- [Your instructions] Output range, inclusive: from the line containing "WP_000799949.1 or A15W_RS03400." to the line containing "- 5-Methylthio-5-deoxy-D-ribose 1-phosphate". Restate those lines from the data below word for word and only those.

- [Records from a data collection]

Segment Open

AGORA2 Escherichia coli KTE211: Arginine and proline metabolism
Organism: Escherichia coli KTE211
47 reactions and 78 genes.

- 1-Pyrroline-4-hydroxy-2-carboxylate + Water + proton <-> 2,5-Dioxopentanoate + Ammonium in the cytosol. 1-Pyrroline-4-hydroxy-2-carboxylate aminohydrolase (decyclizing) (EC 3.5.4.22), encoded by A15W_RS17995.
- 5-Deoxyadenosine + Water -> 5-deoxyribose + Adenine in the cytosol. 5-deoxyadenosine nuclosidase, no gene assigned.
- trans-Aconitate + S-Adenosyl-L-methionine -> E-3-carboxy-2-pentenedioate 6-methyl ester + S-Adenosyl-L-homocysteine in the cytosol. Trans-aconitate methyltransferase (EC 2.1.1.144), encoded by A15W_RS12875 or WP_001286537.1.
- S-Adenosyl-L-methionine + [Myeline basic protein] L-arginine <-> S-Adenosyl-L-homocysteine + proton + [Myeline basic protein] N(omega)-methyl-L-arginine in the cytosol. S-Adenosyl-L-methionine:[myelin-basic-protein]-arginine N-omega methyltransferase, encoded by WP_000095941.1.
- N(2)-acetyl-L-ornithine + 2-Oxoglutarate <-> 2-acetamido-5-oxopentanoate + L-glutamate in the cytosol. acetylornithine transaminase (EC 2.6.1.11), encoded by 1181757.3.4804_7.peg.
- ATP + L-glutamate -> ADP + L-Glutamate 5-phosphate in the cytosol. glutamate 5-kinase (EC 2.7.2.11), encoded by 1181757.3.922.peg.
- L-Glutamate 5-phosphate + proton + Nicotinamide adenine dinucleotide phosphate - reduced <-> L-Glutamate 5-semialdehyde + Nicotinamide adenine dinucleotide phosphate + hydrogenphosphate in the cytosol. Glutamate-5-semialdehyde dehydrogenase, reversible (EC 1.2.1.41), encoded by 1181757.3.923.peg.
- N(2)-acetyl-L-ornithine + L-glutamate <-> N-acetyl-L-glutamate(2-) + Ornithine in the cytosol. ornithine transacetylase (EC 2.3.1.35), encoded by 1181757.3.4803_17.peg.
- N-acetyl-L-glutamate(2-) + ATP -> N-acetyl-L-gamma-glutamyl phosphate(3-) + ADP in the cytosol. acetylglutamate kinase (EC 2.7.2.8), encoded by (A15W_RS00325 or WP_015675033.1) or (WP_015675033.1 or A15W_RS00325).
- 4-Aminobutanoate + L-arginine <-> 4-Guanidinobutanoate + Ornithine in the cytosol. L-Arginine:glycine amidinotransferase, encoded by A15W_RS08465 or A15W_RS00385 or A15W_RS16085 or A15W_RS20515.
- 4-Guanidinobutanoate + Water <-> 4-Aminobutanoate + Urea in the cytosol. 4-Guanidinobutanoate amidinohydrolase, encoded by WP_001295811.1 or A15W_RS18310.
- S-Adenosyl-L-methionine + proton -> S-Adenosylmethioninamine + Carbon dioxide in the cytosol. Adenosylmethionine Decarboxylase (EC 4.1.1.50), encoded by A15W_RS19935.
- Allophanate + Water + 3 proton -> 2 Carbon dioxide + 2 Ammonium in the cytosol. allophanate hydrolase (EC 3.5.1.54), encoded by A15W_RS16655 and A15W_RS16650.
- 4-Guanidinobutanamide + Water -> 4-Guanidinobutanoate + Ammonium in the cytosol. amidase (EC 3.5.1.4), encoded by A15W_RS18715.
- Water + 2-Phenylacetamide -> Ammonium + phenylacetate in the cytosol. amidase (EC 3.5.1.4), encoded by A15W_RS18715.
- Acetamide + Water -> Acetate + Ammonium in the cytosol. amidase (EC 3.5.1.4), encoded by A15W_RS18715.
- Acrylamide + Water -> acrylate + Ammonium in the cytosol. amidase (EC 3.5.1.4), encoded by A15W_RS18715.
- L-arginine + Water -> L-citrulline + Ammonium in the cytosol. Arginine deiminase (EC 3.5.3.6), encoded by (WP_001531231.1 or A15W_RS21505) or (A15W_RS21505 or WP_001531231.1).
- L-arginine + proton -> agmatinium(2+) + Carbon dioxide in the cytosol. arginine decarboxylase (EC 4.1.1.19), encoded by A15W_RS22200 or A15W_RS06305 or (WP_001295380.1 or WP_000978630.1).
- agmatinium(2+) + Water -> Putrescine + Urea in the cytosol. agmatinase (EC 3.5.3.11), encoded by WP_000105562.1 or A15W_RS06315.
- Putrescine + Spermidine <-> trimethylenediaminium + Homospermidine in the cytosol. Spermidine:putrescine 4-aminobutyltransferase, encoded by WP_000197203.1 or A15W_RS00430.
- 2 Putrescine <-> Homospermidine + Ammonium in the cytosol. Putrescine:putrescine 4-aminobutyltransferase (ammonia-forming), encoded by WP_000197203.1 or A15W_RS00430.
- 2-Oxoglutarate + Putrescine -> 4-Aminobutanal + L-glutamate in the cytosol. Putrescine Transaminase (EC 2.6.1.29), encoded by WP_032143431.1 or A15W_RS05090.
- L-arginine <-> D-arginine in the cytosol. Arginine racemase, encoded by A15W_RS00920 or A15W_RS08935.
- L-arginine + Succinyl-CoA -> Coenzyme A + proton + N2-Succinyl-L-arginine in the cytosol. Arginine succinyltransferase (EC 2.3.1.109), encoded by A15W_RS11935 or WP_000989435.1.
- 2 Water + 2 proton + N2-Succinyl-L-arginine -> Carbon dioxide + 2 Ammonium + N2-Succinyl-L-ornithine in the cytosol. Succinylarginine dihydrolase (EC 2.6.1.69), encoded by (A15W_RS11945 or WP_000994985.1) or (WP_001531231.1 or A15W_RS21505).
- 2-Oxoglutarate + N2-Succinyl-L-ornithine -> L-glutamate + N2-Succinyl-L-glutamate 5-semialdehyde in the cytosol. Succinylornithine transaminase (EC 2.6.1.81), encoded by A15W_RS11930.
- Water + Nicotinamide adenine dinucleotide + N2-Succinyl-L-glutamate 5-semialdehyde -> 2 proton + Nicotinamide adenine dinucleotide - reduced + N2-Succinyl-L-glutamate in the cytosol. Succinylglutamic semialdehyde dehydrogenase (EC 1.2.1.71), encoded by A15W_RS11940.
- Water + N2-Succinyl-L-glutamate -> L-glutamate + Succinate in the cytosol. Succinylglutamate desuccinylase (EC 3.5.1.96), encoded by (WP_000368514.1 or A15W_RS11950) or (A15W_RS11950 or WP_000368514.1).
- ATP + Carbon dioxide + Ammonium <-> ADP + Carbamoyl phosphate + 2 proton in the cytosol. Carbamate kinase (EC 2.7.2.2), encoded by A15W_RS21510 or WP_000037984.1 or A15W_RS17465 or WP_000661637.1 or A15W_RS01050 or WP_000855407.1 or A15W_RS18360 or WP_000428627.1 or WP_000240546.1.
- N(2)-acetyl-L-ornithine + Carbamoyl phosphate -> N-Acetyl-L-citrulline + hydrogenphosphate in the cytosol. N-acetylornithine carbamoyltransferase (EC 2.1.3.9), encoded by WP_001088086.1 or WP_000087313.1 or WP_001246062.1 or WP_000098615.1 or A15W_RS01075 or A15W_RS08460 or WP_001070509.1 or A15W_RS06325.
- creatinine + Water + proton <-> N-Methylhydantoin + Ammonium in the cytosol. Creatinine iminohydrolase, encoded by A15W_RS13625 or WP_001176294.1.
- 2-Oxoglutarate + erythro-4-hydroxy-L-glutamate(1-) -> 4-hydroxy-2-oxoglutarate(2-) + L-glutamate in the cytosol. L-Erythro-4-Hydroxyglutamate:2-Oxoglutarate Aminotransferase (EC 2.6.1.1), encoded by WP_000462681.1 or A15W_RS15585.
- 4-hydroxy-2-oxoglutarate(2-) <-> glyoxylate + Pyruvate in the cytosol. 2-dehydro-3-deoxy-phosphogluconate aldolase (EC 4.1.2.14), encoded by (A15W_RS11460 and A15W_RS11460) or A15W_RS11460.
- gamma-glutamyl-gamma-butyraldehyde + Water + Nicotinamide adenine dinucleotide phosphate <-> gamma-glutamyl-gamma aminobutyric acid + 2 proton + Nicotinamide adenine dinucleotide phosphate - reduced in the cytosol. gamma-glutamyl-gamma aminobutyric acid dehydrogenase (EC 1.2.1.-), encoded by WP_001289165.1 or WP_000799949.1 or A15W_RS03400.
- gamma-glutamyl-gamma-butyraldehyde + Water + Nicotinamide adenine dinucleotide <-> gamma-glutamyl-gamma aminobutyric acid + 2 proton + Nicotinamide adenine dinucleotide - reduced in the cytosol. Gamma-glutamyl-gamma aminobutyric acid dehydrogenase, NAD (EC 1.2.1.-), encoded by A15W_RS03400 or WP_001289165.1 or WP_000799949.1.
- 5-Methylthioadenosine + Water -> 5-Methylthio-D-ribose + Adenine in the cytosol. methylthioadenosine nucleosidase (EC 3.2.2.16), encoded by A15W_RS19715 and A15W_RS19715.
- 5-Methylthio-D-ribose + ATP -> 5-Methylthio-5-deoxy-D-ribose 1-phosphate + ADP + proton in the cytosol. 5-methylthioribose kinase (EC 2.7.1.100), encoded by A15W_RS21110 or WP_000132325.1.
- 5-Methylthio-5-deoxy-D-ribose 1-phosphate <-> 5-Methylthio-5-deoxy-D-ribulose 1-phosphate in the cytosol. 5-Methylthioribose-1-Phosphate Isomerase (EC 5.3.1.23), encoded by A15W_RS21105 or WP_001022015.1.
- Nicotinamide adenine dinucleotide phosphate + L-proline <-> 1-Pyrroline-5-carboxylate + 2 proton + Nicotinamide adenine dinucleotide phosphate - reduced in the cytosol. L-ProlineNADP+ 5-oxidoreductase (EC 1.5.1.2), encoded by WP_001295822.1 or A15W_RS18130.
- Nicotinamide adenine dinucleotide + L-proline -> 1-Pyrroline-5-carboxylate + 2 proton + Nicotinamide adenine dinucleotide - reduced in the cytosol. L-ProlineNAD+ 5-Oxidoreductase (EC 1.5.1.2, 1.5.99.8), encoded by A15W_RS18130 or WP_001295822.1.
- Flavin adenine dinucleotide oxidized + L-proline -> 1-Pyrroline-5-carboxylate + Flavin adenine dinucleotide reduced + proton in the cytosol. Proline Dehydrogenase (EC 1.5.-.-, 1.5.99.8), encoded by A15W_RS15235.
- trans-4-hydroxy-L-proline + Flavin adenine dinucleotide oxidized <-> L-1-Pyrroline-3-hydroxy-5-carboxylate + Flavin adenine dinucleotide reduced + proton in the cytosol. Proline dehydrogenase (trans-4-Hydroxy-L-proline) (EC 1.5.99.8), encoded by A15W_RS15235.
- Glutathionylspermidine + Water -> Reduced glutathione + Spermidine in the cytosol. Glutathionylspermidine amidase (EC 3.5.1.78), encoded by A15W_RS05565.
- ATP + Reduced glutathione + Spermidine -> ADP + Glutathionylspermidine + proton + hydrogenphosphate in the cytosol. Glutathionylspermidine synthetase (EC 6.3.1.8), encoded by A15W_RS05565.
- Acetyl-CoA + Spermidine -> N(1)-acetylspermidinium(2+) + Coenzyme A + proton in the cytosol. Spermidine acetyltransferase (EC 2.3.1.57), encoded by WP_001138584.1 or A15W_RS12740.
- Acetyl-CoA + Spermidine -> Coenzyme A + proton + N(8)-acetylspermidinium(2+) in the cytosol. Spermidine acetyltransferase (N8) (EC 2.3.1.57, 2.6.1.29), encoded by WP_001138584.1 or A15W_RS12740.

Segment Closed

- [Reply to the exercise]
- gamma-glutamyl-gamma-butyraldehyde + Water + Nicotinamide adenine dinucleotide phosphate <-> gamma-glutamyl-gamma aminobutyric acid + 2 proton + Nicotinamide adenine dinucleotide phosphate - reduced in the cytosol. gamma-glutamyl-gamma aminobutyric acid dehydrogenase (EC 1.2.1.-), encoded by WP_001289165.1 or WP_000799949.1 or A15W_RS03400.
- gamma-glutamyl-gamma-butyraldehyde + Water + Nicotinamide adenine dinucleotide <-> gamma-glutamyl-gamma aminobutyric acid + 2 proton + Nicotinamide adenine dinucleotide - reduced in the cytosol. Gamma-glutamyl-gamma aminobutyric acid dehydrogenase, NAD (EC 1.2.1.-), encoded by A15W_RS03400 or WP_001289165.1 or WP_000799949.1.
- 5-Methylthioadenosine + Water -> 5-Methylthio-D-ribose + Adenine in the cytosol. methylthioadenosine nucleosidase (EC 3.2.2.16), encoded by A15W_RS19715 and A15W_RS19715.
- 5-Methylthio-D-ribose + ATP -> 5-Methylthio-5-deoxy-D-ribose 1-phosphate + ADP + proton in the cytosol. 5-methylthioribose kinase (EC 2.7.1.100), encoded by A15W_RS21110 or WP_000132325.1.
- 5-Methylthio-5-deoxy-D-ribose 1-phosphate <-> 5-Methylthio-5-deoxy-D-ribulose 1-phosphate in the cytosol. 5-Methylthioribose-1-Phosphate Isomerase (EC 5.3.1.23), encoded by A15W_RS21105 or WP_001022015.1.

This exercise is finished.